Start of RECORD EXTRACTS
Organism: Homo sapiens
Source: Harmonizome dataset GO Biological Process Annotations 2015
Set type: biological process

Genes (45):
- ADK (adenosine kinase)
- AK9 (adenylate kinase 9)
- ALDOA (aldolase, fructose-bisphosphate A)
- ATP5F1A (ATP synthase F1 subunit alpha)
- ATP5F1B (ATP synthase F1 subunit beta)
- ATP5F1C (ATP synthase F1 subunit gamma)
- ATP5F1D (ATP synthase F1 subunit delta)
- ATP5F1E (ATP synthase F1 subunit epsilon)
- ATP5MC1 (ATP synthase membrane subunit c locus 1)
- ATP5MC2 (ATP synthase membrane subunit c locus 2)
- ATP5MC3 (ATP synthase membrane subunit c locus 3)
- ATP5ME (ATP synthase membrane subunit e)
- ATP5MF (ATP synthase membrane subunit f)
- ATP5MG (ATP synthase membrane subunit g)
- ATP5MGL (ATP synthase membrane subunit g like)
- ATP5PB (ATP synthase peripheral stalk-membrane subunit b)
- ATP5PD (ATP synthase peripheral stalk subunit d)
- ATP5PF (ATP synthase peripheral stalk subunit F6)
- ATP5PO (ATP synthase peripheral stalk subunit OSCP)
- ATP6V0A1 (ATPase H+ transporting V0 subunit a1)
- ATP6V0A2 (ATPase H+ transporting V0 subunit a2)
- ATP6V0A4 (ATPase H+ transporting V0 subunit a4)
- CHCHD10 (coiled-coil-helix-coiled-coil-helix domain containing 10)
- DMAC2L (distal membrane arm assembly component 2 like)
- LDHC (lactate dehydrogenase C)
- MT-ATP6 (mitochondrially encoded ATP synthase 6)
- MT-ATP8 (mitochondrially encoded ATP synthase 8)
- NIPSNAP2 (nipsnap homolog 2)
- NME1 (NME/NM23 nucleoside diphosphate kinase 1)
- NME3 (NME/NM23 nucleoside diphosphate kinase 3)
- NME4 (NME/NM23 nucleoside diphosphate kinase 4)
- NME5 (NME/NM23 family member 5)
- NME6 (NME/NM23 nucleoside diphosphate kinase 6)
- NME7 (NME/NM23 family member 7)
- NME8 (NME/NM23 family member 8)
- NME9 (NME/NM23 family member 9)
- PKLR (pyruvate kinase L/R)
- PRKAG2 (protein kinase AMP-activated non-catalytic subunit gamma 2)
- RP2 (RP2 activator of ARL3 GTPase)
- SLC25A13 (solute carrier family 25 member 13)
- STOML2 (stomatin like 2)
- SURF1 (SURF1 cytochrome c oxidase assembly factor)
- TCIRG1 (T cell immune regulator 1, ATPase H+ transporting V0 subunit a3)
- TGFB1 (transforming growth factor beta 1)
- VPS9D1 (VPS9 domain containing 1)

Gene list: purine nucleoside triphosphate biosynthetic process
The chemical reactions and pathways resulting in the formation of purine nucleoside triphosphate, a compound consisting of a purine base linked to a ribose or deoxyribose sugar esterified with triphosphate on the sugar. (Gene Ontology, GO_0009145)
Link: http://amigo.geneontology.org/amigo/term/GO:0009145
End of RECORD EXTRACTS
The answer should be an exact copy of the lines from the first line of the data through the line with "- MT-ATP6 (mitochondrially" and should contain nothing else.

- ANSWER SECTION -
Organism: Homo sapiens
Source: Harmonizome dataset GO Biological Process Annotations 2015
Set type: biological process

Genes (45):
- ADK (adenosine kinase)
- AK9 (adenylate kinase 9)
- ALDOA (aldolase, fructose-bisphosphate A)
- ATP5F1A (ATP synthase F1 subunit alpha)
- ATP5F1B (ATP synthase F1 subunit beta)
- ATP5F1C (ATP synthase F1 subunit gamma)
- ATP5F1D (ATP synthase F1 subunit delta)
- ATP5F1E (ATP synthase F1 subunit epsilon)
- ATP5MC1 (ATP synthase membrane subunit c locus 1)
- ATP5MC2 (ATP synthase membrane subunit c locus 2)
- ATP5MC3 (ATP synthase membrane subunit c locus 3)
- ATP5ME (ATP synthase membrane subunit e)
- ATP5MF (ATP synthase membrane subunit f)
- ATP5MG (ATP synthase membrane subunit g)
- ATP5MGL (ATP synthase membrane subunit g like)
- ATP5PB (ATP synthase peripheral stalk-membrane subunit b)
- ATP5PD (ATP synthase peripheral stalk subunit d)
- ATP5PF (ATP synthase peripheral stalk subunit F6)
- ATP5PO (ATP synthase peripheral stalk subunit OSCP)
- ATP6V0A1 (ATPase H+ transporting V0 subunit a1)
- ATP6V0A2 (ATPase H+ transporting V0 subunit a2)
- ATP6V0A4 (ATPase H+ transporting V0 subunit a4)
- CHCHD10 (coiled-coil-helix-coiled-coil-helix domain containing 10)
- DMAC2L (distal membrane arm assembly component 2 like)
- LDHC (lactate dehydrogenase C)
- MT-ATP6 (mitochondrially encoded ATP synthase 6)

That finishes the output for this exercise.